В книге Ирвинг рассказывает о том, как Эльмир поднялся из безвестности и стал уважаемым дилером и желанным гостем в европейских домах и летних резиденциях. Он работал тайно, прикрываясь вымышленными личными отношениями с художниками, и главной его задачей было создание картин, которые были бы не точными копиями, а правдоподобными полотнами в стиле великих мастеров и популярных живописцев того времени. Меня озарило: мало того, что этот парень додумался до великолепного решения, у него хватило смелости осуществить свой дерзкий план, вылезти исключительно за счет своей смекалки, таланта к искусству и правдоподобной подачи полнейшего мошенничества.

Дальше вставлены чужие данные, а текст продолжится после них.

Zpz_sc00111.1.g00460.1.am.mk, Zpz_sc00466.1.g00100.1.am.mk, Zpz_sc00537.1.g00220.1.am.mkhc, Zpz_sc00723.1.g00080.1.sm.mk, Zpz_sc03811.1.g00010.1.am.mk, Zpz_sc00405.1.g00260.1.am.mk, Zpz_sc00240.1.g00080.1.sm.mk, Zpz_sc00023.1.g00380.1.am.mk, Zpz_sc01008.1.g00050.1.am.mk, Zpz_sc00050.1.g00760.1.am.mk, Zpz_sc00071.1.g00220.1.sm.mkhc, Zpz_sc00146.1.g00050.1.am.mk, Zpz_sc00258.1.g00160.1.sm.mkhc, Zpz_sc00470.1.g00210.1.sm.mkhc, Zpz_sc00371.1.g00350.1.am.mk, Zpz_sc03054.1.g00040.1.sm.mkhc, Zpz_sc00077.1.g00850.1.sm.mkhc, Zpz_sc00309.1.g00120.1.am.mk, Zpz_sc03810.1.g00040.1.sm.mk, Zpz_sc01629.1.g00070.1.sm.mk, Zpz_sc00374.1.g00160.1.am.mkhc, Zpz_sc02088.1.g00100.1.sm.mkhc, Zpz_sc03394.1.g00050.1.sm.mk, Zpz_sc03995.1.g00020.1.am.mk, Zpz_sc00223.1.g00190.1.am.mkhc,
Zpz_sc02764.1.g00030.1.am.mk, Zpz_sc00119.1.g00250.1.sm.mkhc, Zpz_sc00628.1.g00160.1.sm.mk, Zpz_sc00155.1.g00280.1.sm.mkhc, Zpz_sc01375.1.g00020.1.sm.mkhc, Zpz_sc00315.1.g00450.1.sm.mkhc, Zpz_sc04304.1.g00040.1.am.mk, Zpz_sc00309.1.g00030.1.sm.mkhc, Zpz_sc02758.1.g00040.1.sm.mkhc, Zpz_sc00208.1.g00110.1.sm.mk, Zpz_sc01605.1.g00010.1.am.mk, Zpz_sc01149.1.g00100.1.am.mk, Zpz_sc01188.1.g00170.1.am.mk, Zpz_sc03383.1.g00020.1.sm.mk, Zpz_sc03383.1.g00010.1.am.mk, Zpz_sc00025.1.g00270.1.am.mk, Zpz_sc01607.1.g00100.1.am.mk, Zpz_sc00055.1.g00140.1.am.mk, Zpz_sc00045.1.g00060.1.sm.mkhc, Zpz_sc00903.1.g00010.1.am.mk, Zpz_sc00915.1.g00070.1.sm.mkhc, Zpz_sc00491.1.g00170.1.sm.mkhc, Zpz_sc02678.1.g00010.1.sm.mkhc, Zpz_sc00633.1.g00380.1.sm.mkhc, Zpz_sc00045.1.g00450.1.am.mkhc,
Zpz_sc00817.1.g00280.1.sm.mk, Zpz_sc00261.1.g00060.1.am.mk, Zpz_sc02102.1.g00140.1.am.mk, Zpz_sc01081.1.g00140.1.am.mkhc, Zpz_sc02840.1.g00030.1.am.mk, Zpz_sc02379.1.g00060.1.am.mk, Zpz_sc00469.1.g00030.1.am.mk, Zpz_sc02854.1.g00030.1.sm.mkhc, Zpz_sc02239.1.g00060.1.am.mkhc, Zpz_sc00146.1.g00550.1.sm.mkhc, Zpz_sc01511.1.g00030.1.am.mk, Zpz_sc00067.1.g00270.1.sm.mk, Zpz_sc00174.1.g00440.1.sm.mkhc, Zpz_sc00111.1.g00250.1.sm.mkhc, Zpz_sc02161.1.g00020.1.am.mk, Zpz_sc00337.1.g00320.1.sm.mk, Zpz_sc01430.1.g00090.1.am.mk, Zpz_sc00046.1.g00360.1.sm.mkhc, Zpz_sc00526.1.g00210.1.sm.mkhc, Zpz_sc02399.1.g00100.1.sm.mk, Zpz_sc00714.1.g00250.1.sm.mkhc, Zpz_sc00168.1.g00360.1.sm.mk, Zpz_sc00003.1.g01680.1.sm.mkhc, Zpz_sc01795.1.g00030.1.am.mk, Zpz_sc00187.1.g00350.1.sm.mk,
Zpz_sc01677.1.g00080.1.sm.mk, Zpz_sc00361.1.g00360.1.sm.mk, Zpz_sc00556.1.g00190.1.sm.mkhc, Zpz_sc00172.1.g00320.1.sm.mkhc, Zpz_sc00158.1.g00300.1.sm.mk, Zpz_sc02281.1.g00090.1.sm.mkhc, Zpz_sc00318.1.g00280.1.sm.mkhc, Zpz_sc04447.1.g00010.1.sm.mk, Zpz_sc02307.1.g00170.1.sm.mkhc, Zpz_sc00021.1.g00310.1.sm.mkhc, Zpz_sc00130.1.g00290.1.sm.mk, Zpz_sc00015.1.g00340.1.sm.mkhc, Zpz_sc00371.1.g00140.1.sm.mkhc, Zpz_sc01603.1.g00060.1.sm.mkhc, Zpz_sc01121.1.g00050.1.sm.mk, Zpz_sc01403.1.g00020.1.sm.mkhc, Zpz_sc00363.1.g00420.1.sm.mkhc, Zpz_sc00579.1.g00110.1.sm.mk, Zpz_sc00461.1.g00200.1.am.mk, Zpz_sc01322.1.g00210.1.am.mk, Zpz_sc01859.1.g00080.1.sm.mk, Zpz_sc03899.1.g00030.1.am.mk, Zpz_sc03935.1.g00030.1.sm.mk, Zpz_sc00699.1.g00050.1.am.mk, Zpz_sc00220.1.g00340.1.am.mk,
Zpz_sc00022.1.g00740.1.sm.mkhc, Zpz_sc00690.1.g00200.1.sm.mkhc, Zpz_sc00171.1.g00130.1.sm.mk, Zpz_sc00019.1.g00220.1.am.mkhc, Zpz_sc04541.1.g00010.1.am.mk, Zpz_sc00206.1.g00150.1.sm.mk, Zpz_sc00313.1.g00220.1.sm.mkhc, Zpz_sc00894.1.g00180.1.sm.mk, Zpz_sc00838.1.g00260.1.sm.mkhc, Zpz_sc01578.1.g00010.1.sm.mk, Zpz_sc03475.1.g00060.1.am.mkhc, Zpz_sc00033.1.g00740.1.am.mk, Zpz_sc02819.1.g00010.1.sm.mk, Zpz_sc00707.1.g00150.1.sm.mkhc, Zpz_sc02816.1.g00030.1.sm.mkhc, Zpz_sc02955.1.g00010.1.am.mk, Zpz_sc00238.1.g00060.1.sm.mkhc, Zpz_sc02786.1.g00040.1.sm.mk, Zpz_sc00219.1.g00160.1.sm.mk, Zpz_sc04145.1.g00060.1.am.mk, Zpz_sc00533.1.g00140.1.sm.mkhc, Zpz_sc01645.1.g00010.1.am.mk, Zpz_sc01221.1.g00120.1.am.mk, Zpz_sc00039.1.g00540.1.sm.mk, Zpz_sc00717.1.g00240.1.sm.mkhc,
Zpz_sc02051.1.g00020.1.am.mkhc, Zpz_sc01862.1.g00160.1.am.mk, Zpz_sc00395.1.g00070.1.am.mk, Zpz_sc00336.1.g00120.1.sm.mkhc, Zpz_sc02922.1.g00040.1.sm.mk, Zpz_sc02440.1.g00120.1.sm.mkhc, Zpz_sc04528.1.g00030.1.sm.mk, Zpz_sc00586.1.g00270.1.am.mkhc, Zpz_sc00084.1.g00450.1.sm.mkhc, Zpz_sc00003.1.g01200.1.sm.mkhc, Zpz_sc00094.1.g00270.1.am.mk, Zpz_sc00353.1.g00040.1.am.mk, Zpz_sc00119.1.g00540.1.sm.mk, Zpz_sc00721.1.g00140.1.sm.mkhc, Zpz_sc00951.1.g00060.1.sm.mkhc, Zpz_sc00560.1.g00140.1.am.mk, Zpz_sc01248.1.g00250.1.sm.mk, Zpz_sc04355.1.g00040.1.am.mkhc, Zpz_sc02591.1.g00100.1.sm.mkhc, Zpz_sc02364.1.g00010.1.sm.mkhc, Zpz_sc00221.1.g00100.1.am.mkhc, Zpz_sc03275.1.g00050.1.sm.mkhc, Zpz_sc00301.1.g00080.1.am.mkhc, Zpz_sc00119.1.g00310.1.sm.mkhc, Zpz_sc00244.1.g00200.1.am.mk,
Zpz_sc00730.1.g00120.1.sm.mkhc, Zpz_sc03477.1.g00060.1.sm.mk, Zpz_sc00007.1.g00340.1.sm.mkhc, Zpz_sc02339.1.g00110.1.sm.mkhc, Zpz_sc01202.1.g00020.1.sm.mkhc, Zpz_sc03118.1.g00110.1.sm.mkhc, Zpz_sc04408.1.g00030.1.sm.mkhc, Zpz_sc00121.1.g00250.1.sm.mkhc, Zpz_sc00495.1.g00210.1.am.mk, Zpz_sc01978.1.g00120.1.sm.mkhc, Zpz_sc00188.1.g00330.1.sm.mkhc, Zpz_sc00889.1.g00150.1.sm.mkhc, Zpz_sc02066.1.g00060.1.sm.mk, Zpz_sc00863.1.g00090.1.sm.mk, Zpz_sc00014.1.g00450.1.am.mk, Zpz_sc01230.1.g00190.1.sm.mkhc, Zpz_sc02394.1.g00030.1.am.mkhc, Zpz_sc01028.1.g00020.1.sm.mkhc, Zpz_sc00857.1.g00170.1.am.mk, Zpz_sc00057.1.g00450.1.am.mkhc, Zpz_sc00048.1.g00350.1.sm.mk, Zpz_sc02110.1.g00160.1.sm.mkhc, Zpz_sc01479.1.g00180.1.sm.mkhc, Zpz_sc03337.1.g00030.1.sm.mkhc, Zpz_sc01251.1.g00140.1.am.mk,
Zpz_sc00174.1.g00430.1.am.mk, Zpz_sc00621.1.g00050.1.sm.mk, Zpz_sc00007.1.g01830.1.am.mk, Zpz_sc00897.1.g00120.1.sm.mk, Zpz_sc01202.1.g00260.1.am.mk, Zpz_sc01269.1.g00110.1.am.mk, Zpz_sc01029.1.g00050.1.sm.mk, Zpz_sc00251.1.g00240.1.sm.mkhc, Zpz_sc03750.1.g00050.1.am.mk, Zpz_sc00008.1.g01300.1.am.mk, Zpz_sc00363.1.g00060.1.sm.mkhc, Zpz_sc00315.1.g00070.1.sm.mkhc, Zpz_sc00001.1.g03260.1.am.mk, Zpz_sc01988.1.g00130.1.sm.mkhc, Zpz_sc00713.1.g00230.1.am.mk, Zpz_sc02763.1.g00090.1.sm.mk, Zpz_sc02300.1.g00060.1.am.mk, Zpz_sc00013.1.g00610.1.sm.mk, Zpz_sc00372.1.g00030.1.sm.mkhc, Zpz_sc01525.1.g00170.1.sm.mkhc, Zpz_sc01486.1.g00010.1.sm.mkhc, Zpz_sc00316.1.g00160.1.am.mkhc, Zpz_sc01112.1.g00210.1.sm.mkhc, Zpz_sc00387.1.g00010.1.sm.mk, Zpz_sc01229.1.g00140.1.am.mk,
Zpz_sc01479.1.g00120.1.sm.mkhc, Zpz_sc01243.1.g00040.1.am.mk, Zpz_sc00838.1.g00020.1.sm.mkhc, Zpz_sc00367.1.g00020.1.sm.mkhc, Zpz_sc00940.1.g00240.1.sm.mkhc, Zpz_sc00606.1.g00150.1.am.mkhc, Zpz_sc01795.1.g00050.1.am.mk, Zpz_sc01298.1.g00190.1.sm.mkhc, Zpz_sc02025.1.g00030.1.am.mk, Zpz_sc02953.1.g00050.1.am.mk, Zpz_sc01935.1.g00040.1.sm.mk, Zpz_sc02647.1.g00120.1.sm.mk, Zpz_sc03355.1.g00010.1.am.mk, Zpz_sc02677.1.g00060.1.sm.mkhc, Zpz_sc00745.1.g00230.1.sm.mkhc, Zpz_sc00046.1.g00110.1.sm.mk, Zpz_sc01972.1.g00080.1.sm.mk, Zpz_sc00243.1.g00110.1.am.mk, Zpz_sc01266.1.g00270.1.sm.mkhc, Zpz_sc01382.1.g00010.1.am.mk, Zpz_sc00368.1.g00450.1.am.mk, Zpz_sc00381.1.g00220.1.sm.mkhc, Zpz_sc02371.1.g00120.1.sm.mkhc, Zpz_sc01021.1.g00010.1.am.mkhc, Zpz_sc01072.1.g00120.1.sm.mkhc,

Уже на следующее утро я решил воплотить свой план в жизнь. Я поехал в большую библиотеку в стиле ар-деко на Олив-стрит в центре Лос-Анджелеса и стал искать на полках старые, широкоформатные книги по искусству и архитектуре, страницы которых потускнели от старости. Обычно в таких книгах было три-четыре пустых страницы в начале и еще семь – в конце. Я зарывался поглубже в стеллажи и, когда никто не видел, кашлял и вырывал из книги чистую страницу. В результате нескольких поездок и, как определенно казалось окружающим, хронического туберкулеза у меня накопилась небольшая пачка бумаги, пригодная для рисования.
Мои первые шаги были робкими, я балансировал между преступлением и розыгрышем. Я был невежественен, но достаточно умен, чтобы понять, что картина маслом, заявленная под фамилией крупного художника, привлечет внимание. Из книги про Эльмира я также узнал, что отдельную задачу представляло собой и создание убедительного провенанса – легенды о том, кому принадлежало произведение искусства и где до этого хранилось.